See article in its original context here by Andrew Fuhrmann for Time Out Melbourne.
Patricia Cornelius on the problem of men and men’s problems.
Few contemporary playwrights can frame a provocation like multi-award-winning playwright Patricia Cornelius. Her latest work, Savages, debuting in August at Melbourne’s fortyfivedownstairs, is a furious study in male wretchedness.
It takes for inspiration the death of Dianne Brimble on the Pacific Sky cruise liner. Brimble died from an overdose of the liquid drug fantasy, but not before she was made an object of sexual sport for a group of eight men from Adelaide.
“There’s no way that you could see this play and not recognise that case,” says Cornelius. “I did as much research into Dianne Brimble’s death as I could.”
The play is also informed by the many scandals involving sporting teams and sexual assault, especially on tour.
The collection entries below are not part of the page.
Genes (921): A1CF AARS1 ABCB9 ABCG4 ABHD14A ABI3BP ACACB ACAD11 ACER3 ACSL1 ACTRT3 ACVR1 ACYP2 ADAM32 ADAMTS3 ADAMTSL1 ADAMTSL4 ADCY7 ADGRE3 ADGRG1 ADPGK ADRA2A ADTRP AGPAT3 AGRN AHSP AJAP1 AKAP10 ALDH3B2 ALDOC ALG12 ALMS1 ALPK3 AMDHD1 AMFR AMIGO2 ANKHD1 ANKRD11 ANKS1B ANO2 ANP32E ANXA2 ANXA6 AP3B1 APBA3 APEH APOC4 APTX AQP4 ARAP1 ARHGEF7 ARID1B ARL10 ARL14EP ARMC8 ARPC1B ARRB2 AS3MT ATM ATP1A1 ATP5F1A ATP6V1A ATP6V1C2 ATP8B1 ATXN2 ATXN7 ATXN7L3 AUTS2 AXDND1 BACH1 BAG6 BANF1 BAZ2B BBS2 BCL11A BDKRB2 BEST3 BFAR BHLHE22 BIRC2 BMP10 BMPR1A BNC2 BRD2 BRSK1 BRSK2 BTG3 BTNL8 BTNL9 C12orf57 C1QTNF1 C1orf146 C6 C6orf89 C8orf34 CACYBP CADPS CALD1 CALHM2 CALN1 CAMK2A CAMK2D CAMKK1 CANX CAPN12 CAPN7 CARMIL2 CASP4 CAST CBFA2T2 CCDC112 CCDC14 CCDC80 CCDC83 CCDC92 CCN6 CCNB2 CCNY CCR4 CD27 CDC42BPB CDH20 CDH5 CDIPT CDON CDS1 CENPE CEP112 CEP41 CEP57 CEP68 CERS4 CETN3 CFAP20DC CFAP69 CFL1 CHD1 CHMP2A CHPF CHRM2 CHRNA3 CHRNB3 CHRNB4 CHST11 CHST4 CHST5 CHSY3 CIB2 CIBAR1 CIMAP1D CIMIP6 CITED2 CKAP2 CLDN23 CLDN4 CLEC3B CLIP3 CLN3 CLRN2 CMIP CNOT4 CNR1 CNTN2 COA1 COBL COL10A1 COL12A1 COL13A1 COP1 COPZ1 CORO1A CPSF6 CREBRF CRHR2 CRISPLD2 CRYM CRYZ CRYZL1 CSDE1 CSNK1G2 CTNNA2 CTSB CTSF CUL3 CUL4A CXCR5 CXCR6 CXXC5 CYFIP2 CYP26A1 CYP26B1 CYTH1 CYYR1 DAXX DBP DCAKD DCLK2 DCLRE1C DDB1 DDB2 DDR1 DDX19B DECR1 DHX37 DHX58 DIAPH1 DLG2 DMRTA2 DMTF1 DNAAF5 DNAH14 DNAH9 DNAJB5 DNAJB6 DNAJB8 DNAJC28 DNAJC7 DNASE1 DOK4 DRC12 DSC2 DTNA DYNC1LI2 DYNC2H1 EBF2 ECHDC3 ECSIT ECT2 EDNRB EEA1 EEF2 EFHC1 EFHD2 EFNB2 EGFL7 EIF4A2 EIF4A3 EIF4G3 EIF5 ELAVL1 ELFN2 ELOA ELOVL6 EML1 ENDOV ENSA EOGT EPAS1 EPB41L2 EPHX2 EPOP ERCC1 ERI3 ERMP1 ERO1A ERVFRD-1 ESCO1 ESRRA ETV3 EVL EXTL2 FAM107A FAM3C FAM90A1 FASTKD5 FBN3 FBRS FBXL19 FBXO42 FBXO46 FBXO9 FCER2 FEM1B FEV FGF19 FGFR2 FGGY FIZ1 FLAD1 FUBP3 FZR1 G3BP2 GAB1 GABRA1 GABRA5 GABRB3 GATA6 GCH1 GCNT3 GET3 GFI1B GHRHR GHRL GJC1 GLB1L3 GLIS2 GLRB GLRX2 GM2A GMEB2 GNA13 GNG7 GPAT4 GPBP1 GPC1 GPR63 GPX3 GRIK4 GRINA GRWD1 GSDMD GSE1 GSTM4 GTF2A2 GTF2E1 GTF2F1 GULP1 HACD3 HADH HAPSTR1 HDAC11 HDAC4 HDAC9 HDGFL2 HECTD2 HGD HHAT HINFP HIVEP1 HOMER3 HOXB4 HOXC11 HPR HPS4 HRCT1 HRH2 HS3ST5 HSD17B13 HSD17B2 HSP90B1 HSPA5 HSPA8 HSPB8 HSPBP1 HTR4 HYAL2 ICA1L IFI27 IFI35 IGF1R IK IL12RB1 IL15 IL2RA IL33R IL7R IMPDH2 INIP INPP5E INTS11 IRF2BPL IRF6 IRX3 ISL1 ISLR2 ITGA5 ITGAL ITGB1 ITGB8 ITSN2 JPH4 KAT6A KCNAB2 KCNJ12 KCNJ15 KCNJ16 KCNN2 KDM5B KIAA0319L KIF6 KIRREL3 KITLG KLF13 KLF3 KLHL2 KLHL21 KLHL26 KLHL8 KLK10 KLRD1 KMT2E KNTC1 KPNA2 KPNA3 KRAS KRT8 KRTAP5-1 LAG3 LCP1 LEF1 LEKR1 LENG8 LEUTX LGALS3BP LGALS8 LHX3 LINGO1 LIPA LNX1 LNX2 LONP1 LONRF1 LPIN1 LRFN2 LRFN5 LRMDA LRRC2 LRRC38 LRRC4C LRRC8D LRRC8E LRRTM4 LRTOMT LSM6 LSM8 LSP1 LTB4R LTBP1 LTBP2 LZTFL1 LZTS2 MAD1L1 MAL2 MAN1A2 MAP1LC3B MAP2 MAP2K5 MAP3K11 MATK MATR3 MAZ MB MCCC1 MCM4 MCM9 MDGA1 MED7 MEF2C MEPCE MFAP5 MFSD6 MIB2 MIS18BP1 MKNK2 MKRN1 MLIP MLPH MLXIP MMP25 MNS1 MOB3C MOCS2 MPDZ MPP7 MRFAP1 MRM1 MRPL18 MRPL34 MRPL48 MRPS9 MSH2 MSH6 MTA3 MTCL1 MTFR1L MTRES1 MUC7 MYADM MYBPC1 MYG1 MYO3A MYO5C MYO9B MYOCOS MYZAP N4BP1 N4BP3 NAA40 NAALAD2 NADSYN1 NAP1L4 NAPEPLD NAPRT NAT1 NAV1 NBR1 NCAPD2 NDUFA7 NDUFA9 NECAP1 NEIL2 NFATC4 NFIB NFKB1 NFKBID NFS1 NIN NINJ2 NKD1 NOL4 NOS1 NPC1 NPM2 NPY1R NR2E3 NR4A2 NR5A2 NRBP1 NRG1 NRXN1 NRXN3 NSD2 NTN5 NUDT4 NUFIP1 NUP43 NUP93 NWD1 OOSP2 OR10H1 OR1L8 OR2B11 OR4D10 OR52A1 OR7C1 OSBPL5 OTULIN OXSR1 P2RY12 P2RY2 PALS1 PAXBP1 PBRM1 PCCA PCDH10 PCK1 PDE3B PDE4B PDE7A PDZRN3 PEX5L PHAX PHF5A PHLDA1 PIAS2 PIK3AP1 PJVK PLAGL1 PLCL2 PLEKHA3 PLEKHB2 PLEKHF2 PLEKHG3 PLEKHO1 PLK5 PLSCR3 PLXNA4 POC1B POGK POGLUT3 POLD3 POLE2 POLE4 POLI POLR3C POU2AF2 PPDPFL PPFIA4 PPM1D PPP1CB PPP1CC PPP1R12A PPP1R12B PPP1R15B PPP1R3D PPP1R9B PPP2R2B PRDM6 PRKAR2A PRKCD PRKCG PRLHR PRMT2 PRPF18 PRR11 PRR13 PRR33 PRR5 PSEN2 PSG11 PSMD2 PSME3IP1 PSMG4 PTPN3 PTPRE PTPRJ PTPRM PTTG1IP PYHIN1 QRICH1 RAB2A RAB30 RAB40C RAB5A RAB6B RAD21 RAI1 RANBP3L RAP2B RAPGEF2 RAPGEF5 RARA RASEF RASGEF1A RBBP8 RBFOX1 RBM17 RBM38 RBM47 RBMXL2 RCHY1 RDH10 RDH13 RDX RETREG2 RGS5 RHOA RHOB RIGI RIMKLB RIPOR3 RMDN2 RNASET2 RNF19A RNF34 RNF43 RNF6 RNPC3 ROBO3 RPL17 RPL18A RPL27A RPL37A RPN1 RPP14 RPS6 RPS6KA1 RPS6KA5 RPSA RSBN1L RSPH3 RSPO1 RUFY4 S1PR2 SAMD4B SAR1B SASH1 SATB1 SAXO1 SBNO2 SCAF11 SCAND1 SCAPER SCGB2B2 SCNN1A SCOC SCYL1 SDHAF3 SEC11A SEC24D SEMA4D SEPHS2 SERPINE2 SETD2 SGK1 SH3BP4 SIDT2 SIMC1 SIPA1L1 SIRT1 SLC10A2 SLC14A1 SLC16A14 SLC16A7 SLC19A2 SLC22A7 SLC25A17 SLC25A19 SLC25A29 SLC26A2 SLC26A7 SLC27A6 SLC29A2 SLC2A14 SLC31A2 SLC35A4 SLC35H1 SLC38A10 SLC38A2 SLC38A4 SLC39A12 SLC3A2 SLC41A3 SLC4A3 SLC6A1 SLC6A4 SLC8A1 SLC8B1 SLCO1A2 SLFN12L SLFN5 SLFNL1 SLITRK3 SMARCA4 SMC5 SMIM32 SMIM5 SNAP23 SNRNP40 SNRPN SNX33 SNX5 SOBP SOCS2 SOHLH2 SOWAHB SOX4 SP1 SPAAR SPATS2L SPECC1L SPMAP2 SPON2 SPRED1 SPRED2 SRA1 SRM SRP54 SRRM2 ST8SIA2 STATH STK11 STK25 STK36 STOML3 STRA6 STX4 STXBP6 SYMPK SYNE1 SYNPO SYT16 SYT5 SYTL2 TAF10 TAF1B TAF4B TAFA2 TAOK2 TAOK3 TAPBPL TAS2R8 TBC1D5 TBC1D7 TBCEL TCF20 TCF21 TCF4 TCFL5 TCN2 TENT4A TEX9 TFEB TFG TGIF1 TGIF2 THSD7B THYN1 TIGD2 TIPE3 TIRAP TJAP1 TLCD3A TLX1 TMED3 TMEM106B TMEM123 TMEM128 TMEM132D TMEM14C TMEM165 TMEM183A TMEM200C TMEM205 TMEM235 TMEM243 TMEM250 TMEM63C TMEM64 TMOD3 TMPO TOLLIP TOP1 TPD52L3 TPM4 TPP1 TRAP1 TRIM2 TRIM3 TRIM5 TRIM56 TRMO TRMT10B TRMU TRNT1 TRPS1 TRPV3 TSC22D2 TSPAN4 TSTD2 TUBA1B TXNDC16 TXNL1 TXNRD2 TYR UBE2C UBE2D2 UBE2I UBE2K UBE2L5 UBE2M UBE2Q2 UBE2S UBTF UGDH UNC79 USH2A USP2 USP25 USP36 USP48 UTP18 UTS2B VAMP1 VANGL1 VCPKMT VDAC2 VEZF1 VGLL4 VIPR2 VPS36 VSX2 VTN VWC2 VWCE WDR1 WDR20 WDR45B WDR46 WDR55 WDR59 WDR74 WIPI2 WRAP53 XKR7 YPEL4 ZBED4 ZBTB20 ZBTB4 ZBTB7C ZDHHC21 ZFAND4 ZFP36 ZFP36L1 ZFPM2 ZFYVE9 ZMYND11 ZMYND8 ZNF146 ZNF177 ZNF200 ZNF248 ZNF26 ZNF267 ZNF311 ZNF32 ZNF366 ZNF432 ZNF433 ZNF438 ZNF503 ZNF514 ZNF529 ZNF559 ZNF570 ZNF571 ZNF585A ZNF644 ZNF672 ZNF677 ZNF687 ZNF706 ZNF724 ZNF747 ZNF800 ZNF821 ZNF841 ZP2 ZRANB3 ZSCAN23 ZSCAN30
Column: media-1.xlsx-S1_2_MPRA_Library_Variants-SYMBOL; media-6.xlsx-S2_1_Total_RNA-DNA_Enrichment-SYMBOL; media-6.xlsx-S2_2_80S-40S_Enrichment-SYMBOL; media-6.xlsx-S2_3_80S-Polysome_Enrichment-SYMBOL; media-6.xlsx-S2_4_Polysome-Total_RNA_Enrichm-SYMBOL; and 7 more
Caption: The reporter sequence for each allele was tagged with ten unique 10 bp barcodes (**Supplemental Table 1**)

Genes (6): C12orf57 MKRN1 NR4A2 NSD2 SMC5 USP48
Column: media-4.xlsx-S4_1_LCL_Sequencing_Counts-SYMBOL; media-4.xlsx-S4_2_AEI_ATI_Results-SYMBOL
Caption: in multiple isoform sequence contexts, had no effect on ATI or AEI in LCLs (**Supplemental Table 4**)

What is at issue for Cornelius is the release of a savage sense of male entitlement.
“These are men adrift,” says Cornelius, “away from the homeland. There is a sense of being free to do whatever you want. There is a sense that the trip ‑ that life itself ‑ owes you.”
A writer with a highly expressive poetic style, if also politically direct , Cornelius is not interested in naturalistic portraiture. And yet, empathy is at the heart of this project.
“How do you present people who are unloveable?” she asks.